The book was written by Francesca Arnoldy, the program director and course developer at UVM’s doula certificate program.
Arnoldy, who is also a bereavement researcher with the Vermont Conversation Lab, a hospice volunteer and author of “Map of Memory Lane,” said the program has grown exponentially since its inception in 2017.
As more and more people want an “intentional” dying experience, Arnoldy said during a telephone conversation from her home in Vermont one day last week, and choose to “personalize their end of life,” it makes sense that more and more people are enrolling in the eight-week online class, which prepares participants to “meet the growing demand for end-of-life support as people live longer.”
“I just trained nine more people to be instructors,” Arnoldy said of the program, which includes topics like “Dimensions of Grief and Loss,” “Non-Judgmental Support, Acceptance, and Unconditional Positive Regard,” and “Entering Sacred Space.” “And we are already full for this year.”
It’s an intensive course, Arnoldy said, with lots of reading, writing, modules, discussion boards and plenty of support.
“We do lots of sharing,” Arnoldy continued, noting that coursework requires roughly eight to 10 hours of studying a week. “It’s deeply personal … and there’s lots of feedback … lots of support.”

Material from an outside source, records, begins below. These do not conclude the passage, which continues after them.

HEY1 (hes related family bHLH transcription factor with YRPW motif 1)
Homo sapiens, ChEA3 tissue library, urinary

Content: genes co-expressed with the factor in samples of this tissue

Co-expressed genes (300):
RACK1, NKRF, CDC25A, NPAS1, ALKAL1, YARS1, SERBP1, POU4F1, PARP1, RFC5, MCM2, RPS4X, RPA2, DHFR, LHX8, HSF2, ATF4, HOXD13, TRAP1, DEAF1, CDC45, CRYGD, NUP133, ZNF689, NKX2-5,
ZNF768, GINS2, GLO1, DIS3, WNT3A, RNF40, USP1, SLC6A15, NUP205, EXO1, DPYSL5, TCF24, DNAAF3, MRPL37, GBX1, AMOT, EIF3I, RIOK1, RAC3, KATNA1, CCT4, SNRNP40, NOP14, POLA2, CDC7,
PPP1R8, RCC1, MCM6, SLAIN1, SSRP1, EN2, AGK, CILP2, UTP14A, RPL39, YTHDF2, NEUROG2, DLX2, C1QBP, TCP1, RPL36A, RFC2, RPS2, NT5C3B, MCM4, SNRNP48, LBR, IARS1, PHGDH, SCML2,
LTV1, SNCB, HBS1L, VAX2, NHP2, NAA10, HDAC1, ART5, PCGF6, BORA, POLE3, PDCD2, DHX30, RBBP7, TCOF1, TIMM44, ARHGDIG, LIN9, CDT1, NONO, MTHFD1, CSNK1E, TIPIN, BLM, PHF6,
DRG1, RPS17, DTL, ALX4, PMPCA, RPRD1A, NVL, GMNN, EEF1G, PITX3, DEPDC1, RNF138, TOMM20, C18ORF21, MAGT1, SIX1, MCM5, EPRS1, KATNB1, GATC, MCM10, COPS3, SPRTN, MZT1, PCMT1,
MAGEB2, LBX1, RPL24, MCM7, TFAM, PPA1, RP11-423H2.1, ITPRIPL1, YDJC, GNAZ, IMPDH2, DDX20, PUSL1, WDR3, ABCF2, DLX1, TGDS, RPS7, CDCA7, PRKAR2A, LARS2, ZCCHC12, TXLNG, GATA4, PRIM1,
CUL1, CBS, CHAF1A, RANBP1, TAF4B, RADIL, SMOC1, PRMT5, SAAL1, IFT56, EIF3D, USP39, FEN1, CBX2, MCM3, CCT7, SLC25A14, DIRAS1, RRM1, NCAPD3, PDXP, RPL36, PAX3, TRMT10C, DIPK1B,
CDX2, CENPV, RPF2, DCTPP1, NKX3-2, TAF5, RPL5, DLAT, VBP1, MKS1, INTS7, POLD1, CKB, CIMAP1D, ASNSD1, CTPS1, CHD1L, RPL7P50, BIRC5, EBF3, ELP1, UHRF1, TEDC2, CLNS1A, ELOVL2,
SPDYC, NACA, NME1, UBE2O, DNAJC8, SP9, RADX, NCAPG, IGLVIVOR22-1, RPL6, SMC3, GOLGA8VP, MAD2L1, PAICS, MTA2, SFXN1, CKAP2, WASF1, PPP5C, TIMELESS, TEX36, RPL18, TOMM22, RPS3, RNASEH2A,
FBXO5, PSMG3, ILF2, APRT, PPAT, IGF2BP1, DHX9, PRPF4, HLTF, CCDC117, TMEM161A, WNT10B, VMA21, PAGR1, RPL9, ADAM11, POLR3H, CCDC140, RBMX2, PRPSAP2, NT5C1A, PFAS, TARS1, SNRPA, WDR77,
EXOSC9, CCDC28A-AS1, MAZ, OBI1, ORC1, TARS2, CCT3, PRC1, NPM1, UTS2R, PRRT4, EEF2, NUP160, NUP62CL, FARSA, MATK, RPSA, DCLRE1A, EMILIN3, SNRPB, HAUS6, H1-6, LRCH2, SKP2, PLS3,
AURKB, TIMM8A, OCA2, MIS12, RAD54L, NUP88, RPL4, EIF1AX, VPS33A, MCMBP, LAS1L, RP11-4M23.7, HIRIP3, ISL1, SLC35B4, TET1, MTHFD2, SF3A3, SLC35F1, HPRT1, XRCC6, SUPT16H, RBBP4, STOML2, ABT1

The course is appropriate for all those interested in exploring end-of-life possibilities, she added.
“Everyone has a seat at our table,” Arnoldy said, “although people with fresh grief might want to take time to heal before enrolling.”
“As a doula, I trust in my clients’ inherent wisdom and strength,” Lavina Kepple told the group gathered at the library last month as she read aloud from Arnoldy’s book. “A doula knows that each person is entitled to the completeness that is his or her journey.”
“It’s important to get people aware that doulas are out there,” said Noreen Kepple, who suggested that, in addition to the program at the University of Vermont, people interested in doula work look into an organization called The National End-of-Life Doula Alliance, a nonprofit that “welcomes and supports all end-of-life doulas, trainers, and interested parties, regardless of background or level of experience.”
The three women are already planning their next talk, a training session for the staff at Seniors Helping Seniors in Mystic.
Upland, who organized the sound and livestreaming technology for the Stonington Free Library presentation, has also made it available on the library’s YouTube channel via the library website.
The doula presentation at the library was well-received, Upland said in an email. “The audience was very engaged and attendees expressed interest in either employing an end-of-life doula for a family member, or becoming trained as doulas themselves.
“Many of the questions revolved around locating and engaging local end-of-life doulas for palliative care work,” she said.